The FINANCIAL — According to Lilly, patients who were diabetic and diagnosed with acute coronary syndromes (ACS) were 40 percent less likely to suffer a heart attack if they were treated with prasugrel vs. clopidogrel, according to a sub-group analysis of the TRITON-TIMI 38 trial (8.2 percent vs. 13.2 percent, P<0.001).
In addition, according to this same analysis, the combined rate of cardiovascular death, non-fatal heart attack and non-fatal stroke was reduced by 30 percent in diabetes patients treated with prasugrel compared to those treated with clopidogrel (12.2 percent vs. 17.0 percent, P<0.001). In patients without diabetes, there was also improvement in outcomes with prasugrel, with the primary endpoint occurring in 9.2 percent of patients treated with prasugrel and 10.6 percent of patients treated with clopidogrel (P=0.02).
The diabetic sub-group analysis was presented today by Stephen Wiviott, M.D., Assistant Professor of Medicine at Harvard Medical School and investigator with the Thrombolysis in Myocardial Infarction (TIMI) Study Group, Brigham & Women's Hospital, Boston, USA, at the Congress of the European Society of Cardiology (ESC) in Munich, Germany. In addition, the manuscript was simultaneously published online in Circulation, the medical journal of the American Heart Association (AHA).

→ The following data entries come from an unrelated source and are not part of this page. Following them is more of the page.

Urea-1-carboxylate <=> CO2. Urea-1-carboxylate + H2O <=> 2 CO2 + 2 Ammonia (R00005, EC 3.5.1.54). Catalysed by allophanate hydrolase: B1NLA3E_10035.
Ferulate <=> Feruloyl-CoA. Ferulate + CoA + ATP <=> Feruloyl-CoA + Products of ATP breakdown (R05744, EC 6.2.1.34). Catalysed by trans-feruloyl-CoA synthase: B1NLA3E_04260.
1-Hydroxymethylnaphthalene <=> 1-Naphthaldehyde. 1-Hydroxymethylnaphthalene + NAD+ <=> 1-Naphthaldehyde + NADH + H+ (R06917, EC 1.1.1.1). Catalysed by alcohol dehydrogenase: B1NLA3E_11890; acetaldehyde dehydrogenase / alcohol dehydrogenase: B1NLA3E_07135, B1NLA3E_09900; alcohol dehydrogenase, propanol-preferring: B1NLA3E_10160.
(2-Naphthyl)methanol <=> 2-Naphthaldehyde. (2-Naphthyl)methanol + NAD+ <=> 2-Naphthaldehyde + NADH + H+ (R06927, EC 1.1.1.1). Catalysed by alcohol dehydrogenase: B1NLA3E_11890; acetaldehyde dehydrogenase / alcohol dehydrogenase: B1NLA3E_07135, B1NLA3E_09900; alcohol dehydrogenase, propanol-preferring: B1NLA3E_10160.
3-Hydroxy-5-oxohexanoate <=> 3-Hydroxy-5-oxohexanoyl-CoA. 3-Hydroxy-5-oxohexanoate + Acetyl-CoA <=> 3-Hydroxy-5-oxohexanoyl-CoA + Acetate (R07832, EC 2.8.3.8). Catalysed by acetate CoA/acetoacetate CoA-transferase alpha subunit: B1NLA3E_08170; acetate CoA/acetoacetate CoA-transferase beta subunit: B1NLA3E_08175, B1NLA3E_14075.
2,4-Diamino-6-nitrotoluene <=> 2,4-Diamino-6-hydroxylaminotoluene (R08034, EC 1.12.99.6, 1.2.7.1). Catalysed by pyruvate ferredoxin oxidoreductase alpha subunit: B1NLA3E_05260; pyruvate ferredoxin oxidoreductase gamma subunit: B1NLA3E_05255; hydrogenase large subunit: B1NLA3E_14190; hydrogenase small subunit: B1NLA3E_14195, B1NLA3E_18350.
scyllo-Inositol <=> 2,4,6/3,5-Pentahydroxycyclohexanone. scyllo-Inositol + NADP+ <=> 2,4,6/3,5-Pentahydroxycyclohexanone + NADPH + H+ (R09954, EC 1.1.1.-). Catalysed by scyllo-inositol 2-dehydrogenase (NADP+): B1NLA3E_18910.
Methanesulfonic acid <=> Sulfite. Methanesulfonic acid + Reduced FMN + Oxygen <=> FMN + Sulfite + H2O + Formaldehyde (R10206, EC 1.14.14.34, 1.14.14.5). Catalysed by FMN reductase: B1NLA3E_07860; alkanesulfonate monooxygenase: B1NLA3E_07865, B1NLA3E_17940, B1NLA3E_19085.
3,24-Dioxocholest-4-en-26-oyl-CoA <=> 3-Oxochol-4-en-24-oyl-CoA. 3,24-Dioxocholest-4-en-26-oyl-CoA + CoA <=> 3-Oxochol-4-en-24-oyl-CoA + Propanoyl-CoA (R13467, EC 2.3.1.16). Catalysed by acetyl-CoA acyltransferase: B1NLA3E_18815.
3,22-Dioxochol-4-en-24-oyl-CoA <=> 3-Oxopregnene-20-carboxyl-CoA. 3,22-Dioxochol-4-en-24-oyl-CoA + CoA <=> 3-Oxopregnene-20-carboxyl-CoA + Acetyl-CoA (R13471, EC 2.3.1.16). Catalysed by acetyl-CoA acyltransferase: B1NLA3E_18815.
3-[(3aS,4S,5R,7aS)-5-Hydroxy-7a-methyl-1-oxooctahydro-1H-inden-4-yl]-3-oxopropanoyl-CoA <=> (3aS,4S,5R,7aS)-5-Hydroxy-7a-methyl-1-oxooctahydro-1H-indene-4-carboxyl-CoA + Acetyl-CoA. 3-[(3aS,4S,5R,7aS)-5-Hydroxy-7a-methyl-1-oxooctahydro-1H-inden-4-yl]-3-oxopropanoyl-CoA + CoA <=> (3aS,4S,5R,7aS)-5-Hydroxy-7a-methyl-1-oxooctahydro-1H-indene-4-carboxyl-CoA + Acetyl-CoA (R13479, EC 2.3.1.16). Catalysed by acetyl-CoA acyltransferase: B1NLA3E_18815.
9-Carboxy-6-methyl-3,7-dioxononanoyl-CoA <=> 7-Carboxy-4-methyl-5-oxoheptanoyl-CoA. 9-Carboxy-6-methyl-3,7-dioxononanoyl-CoA + CoA <=> 7-Carboxy-4-methyl-5-oxoheptanoyl-CoA + Acetyl-CoA (R13483, EC 2.3.1.16). Catalysed by acetyl-CoA acyltransferase: B1NLA3E_18815.
Guanidine <=> Carboxyguanidine. ATP + Guanidine + HCO3- <=> ADP + Orthophosphate + Carboxyguanidine (R13626, EC 6.3.4.26). Catalysed by urea/guanidine carboxylase: B1NLA3E_10040.
Carboxyguanidine <=> Urea-1-carboxylate. Carboxyguanidine + H2O <=> Urea-1-carboxylate + Ammonia (R13628, EC 3.5.1.140). Catalysed by carboxyguanidine deiminase: B1NLA3E_10050; carboxyguanidine deiminase: B1NLA3E_10045.

## Other genes on the map
B1NLA3E_20435: 4-deoxy-L-threo-5-hexosulose-uronate ketol-isomerase [K01815; EC 5.3.1.17]
B1NLA3E_07665: Ferredoxin [K04755]
B1NLA3E_08680: luciferase [K17228; EC 1.14.14.35]
B1NLA3E_09655: alkanesulfonate monooxygenase [K17228; EC 1.14.14.35]
B1NLA3E_17935: alkanesulfonate monooxygenase [K17228; EC 1.14.14.35]

This pathway is Microbial metabolism in diverse environments - Bacillus sp. 1NLA3E.
KEGG pathway baci01120

## Modules complete in this genome
Pentose phosphate pathway (Pentose phosphate cycle) (M00004)
Pentose phosphate pathway, oxidative phase, glucose-6P => ribulose-5P (M00006)
Pentose phosphate pathway, non-oxidative phase, fructose-6P => ribose-5P (M00007)
Assimilatory sulfate reduction, sulfate => H2S (M00176)
Assimilatory nitrate reduction, nitrate => ammonia (M00531)
Galacturonate degradation, bacteria, galacturonate => pyruvate + glyceraldehyde-3P (M00631)
Catechol meta-cleavage, catechol => acetyl-CoA / 4-methylcatechol => propanoyl-CoA (M00569)
Phosphate acetyltransferase-acetate kinase pathway, acetyl-CoA => acetate (M00579)
CAM (Crassulacean acid metabolism), dark (M00168)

"The results observed from this sub-group analysis showed that antiplatelet therapy with prasugrel resulted in significantly greater reduction of cardiovascular events among patients with diabetes when compared to those who were treated with clopidogrel," said Wiviott.
The reduction of cardiovascular events was consistent across the sub-group of diabetes patients regardless of diabetic therapies (insulin versus no insulin). The study showed a significant relative risk reduction in the primary endpoint of cardiovascular death, non-fatal heart attack and non-fatal stroke with prasugrel, 37 percent for insulin treated and 26 percent (P=0.001) for non-insulin treated diabetics. There was also a significantly lower rate of stent thrombosis among diabetes patients treated with prasugrel, resulting in a 48 percent relative risk reduction in stent thrombosis compared with clopidogrel (3.6 percent vs. 2.0 percent, P=0.007).
"These findings are interesting in view of previous studies that showed higher levels of platelet aggregation in insulin-treated diabetes patients after dual antiplatelet therapy compared to diabetes patients not treated with insulin," said Dr. Wiviott.
The main TRITON-TIMI 38 clinical trial, previously published in the New England Journal of Medicine in November 2007 (Vol. 357, No. 20), compared prasugrel with clopidogrel in patients with ACS undergoing percutaneous coronary intervention (PCI). In the primary analysis of the trial, prasugrel reduced the risk of the composite endpoint of cardiovascular death, heart attack or stroke by 19 percent, with an increased risk of major bleeding compared with clopidogrel (2.4 percent vs. 1.8 percent).
In this sub analysis, the rates of major bleeding events were similar for prasugrel (2.5 percent) and clopidogrel (2.6 percent) among patients with diabetes, regardless of diabetes therapies (insulin versus no insulin).